Harris v Regional Housing Limited
[2014] QCATA 119
•30 April 2014
| CITATION: | Harris v Regional Housing Limited [2014] QCATA 119 |
| PARTIES: | Tanya Maree Harris (Applicant/Appellant) |
| v | |
| Regional Housing Limited (Respondent) |
| APPLICATION NUMBER: | APL401 -13 |
| MATTER TYPE: | Appeals |
| HEARING DATE: | On the papers |
| HEARD AT: | Brisbane |
| DECISION OF: | Justice Thomas, President |
| DELIVERED ON: | 30 April 2014 |
| DELIVERED AT: | Brisbane |
| ORDER MADE: | The application for leave to appeal is refused. |
| CATCHWORDS: | APPEAL – LEAVE TO APPEAL – MINOR CIVIL DISPUTE – whether grounds for leave to appeal Queensland Civil and Administrative Tribunal Act 2009 (Qld) ss 32, 142(3)(a)(i) Pickering v McArthur [2005] QCA 294, applied |
APPEARANCES and REPRESENTATION (if any):
This matter was heard and determined on the papers pursuant to s 32 of the Queensland Civil and Administrative Tribunal Act 2009 (Qld) (QCAT Act).
REASONS FOR DECISION
In 2012, Regional Housing Limited provided Mr and Ms Harris with emergency accommodation. The term of the agreement was three months.
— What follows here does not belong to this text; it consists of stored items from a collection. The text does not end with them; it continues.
# Cell cycle organisation > mitosis and meiosis > meiotic recombination > meiotic crossover > class I interference-sensitive crossover pathway

Organism: Hordeum vulgare
Source: MapMan bin assignment (PLAZA 5.0)

Cell cycle organisation > mitosis and meiosis > meiotic recombination > meiotic crossover > class I interference-sensitive crossover pathway > DNA helicase (RCK/MER3) (1):
Horvu_MOREX_4H01G267800

Cell cycle organisation > mitosis and meiosis > meiotic recombination > meiotic crossover > class I interference-sensitive crossover pathway > MSH4-MSH5 Holliday junction stabilizing heterodimer (2):
Horvu_MOREX_1H01G425900 Horvu_MOREX_2H01G213700

Cell cycle organisation > mitosis and meiosis > meiotic recombination > meiotic crossover > class I interference-sensitive crossover pathway > transverse filament protein of synaptonemal complex (ZYP1/ZIP1) (1):
Horvu_MOREX_2H01G475700

Cell cycle organisation > mitosis and meiosis > meiotic recombination > meiotic crossover > class I interference-sensitive crossover pathway > SHOC1-PTD heterodimer (3):
- Horvu_MOREX_2H01G085500
- Horvu_MOREX_4H01G130200
- Horvu_MOREX_6H01G359700

Cell cycle organisation > mitosis and meiosis > meiotic recombination > meiotic crossover > class I interference-sensitive crossover pathway > accessory protein (SPO22/ZIP4) (1):
Horvu_MOREX_3H01G560600

Cell cycle organisation > mitosis and meiosis > meiotic recombination > meiotic crossover > class I interference-sensitive crossover pathway > double Holliday junction resolving protein (MLH3) (1):
- Horvu_MOREX_5H01G519000

Cell cycle organisation > mitosis and meiosis > meiotic recombination > meiotic crossover > class I interference-sensitive crossover pathway > pachytene checkpoint protein (PCH2/CRC1) (1):
Horvu_MOREX_2H01G498200

Cell cycle organisation > mitosis and meiosis > meiotic recombination > meiotic crossover > class I interference-sensitive crossover pathway > accessory protein (HEI10/ZIP3) (1):
- Horvu_MOREX_6H01G264500

Cell cycle organisation > mitosis and meiosis > meiotic recombination > meiotic crossover > class I interference-sensitive crossover pathway > accessory protein (BVF1) (1):
Horvu_MOREX_3H01G271700

Identifier: 13.3.5.5.1
Parent terms: is a Cell cycle organisation > mitosis and meiosis > meiotic recombination > meiotic crossover
Child terms with annotated genes: Cell cycle organisation > mitosis and meiosis > meiotic recombination > meiotic crossover > class I interference-sensitive crossover pathway > DNA helicase (RCK/MER3) (1); Cell cycle organisation > mitosis and meiosis > meiotic recombination > meiotic crossover > class I interference-sensitive crossover pathway > MSH4-MSH5 Holliday junction stabilizing heterodimer (2); Cell cycle organisation > mitosis and meiosis > meiotic recombination > meiotic crossover > class I interference-sensitive crossover pathway > transverse filament protein of synaptonemal complex (ZYP1/ZIP1) (1); Cell cycle organisation > mitosis and meiosis > meiotic recombination > meiotic crossover > class I interference-sensitive crossover pathway > SHOC1-PTD heterodimer (3); Cell cycle organisation > mitosis and meiosis > meiotic recombination > meiotic crossover > class I interference-sensitive crossover pathway > accessory protein (SPO22/ZIP4) (1); Cell cycle organisation > mitosis and meiosis > meiotic recombination > meiotic crossover > class I interference-sensitive crossover pathway > double Holliday junction resolving protein (MLH3) (1); Cell cycle organisation > mitosis and meiosis > meiotic recombination > meiotic crossover > class I interference-sensitive crossover pathway > pachytene checkpoint protein (PCH2/CRC1) (1); Cell cycle organisation > mitosis and meiosis > meiotic recombination > meiotic crossover > class I interference-sensitive crossover pathway > accessory protein (HEI10/ZIP3) (1); Cell cycle organisation > mitosis and meiosis > meiotic recombination > meiotic crossover > class I interference-sensitive crossover pathway > accessory protein (BVF1) (1)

At the end of the tenancy period, Regional Housing Limited gave a notice to leave. Mr and Ms Harris did not leave, so the company filed an application for termination. A Magistrate, sitting as an ordinary member of the tribunal, ordered a termination of the tenancy agreement and issued a warrant of possession. The learned Magistrate also observed that, when he made the order, Mr and Ms Harris’ rent was in arrears.
Ms Harris wants to appeal that decision. Her only grounds of appeal seem to be that the family cannot find alternative housing and that she has a serious medical condition which makes it difficult for her to relocate.
Because this is an appeal from a decision of the tribunal in its minor civil disputes jurisdiction, leave is necessary.[1] The principles the appeals tribunal applies when considering an application for leave to appeal are as summarised by Keane JA (as His Honour then was) in Pickering v McArthur:
There are numerous authorities, in varying language but with unvarying emphasis, that leave to appeal will usually be granted where there is a reasonable argument that the decision is attended by error, and an appeal is necessary to correct a substantial injustice to the applicant caused by that error.[2]
[1]QCAT Act, s 142(3)(a)(i).
[2][2005] QCA 294 at [3].
Mr and Ms Harris have not pointed to any error by the learned Magistrate. They overstayed their short term tenancy. Regional Housing Limited issued the appropriate notice and the learned Magistrate, as he was entitled to do, ordered that the tenancy be terminated. The learned Magistrate’s decision is supported by the evidence, and I can find no reason to come to a different view.
There is no question of general importance that should be determined by the appeals tribunal. Nor is there a reasonably arguable case that the learned Adjudicator was in error. There is no reasonable prospect of substantive relief on appeal.
The application for leave to appeal is refused.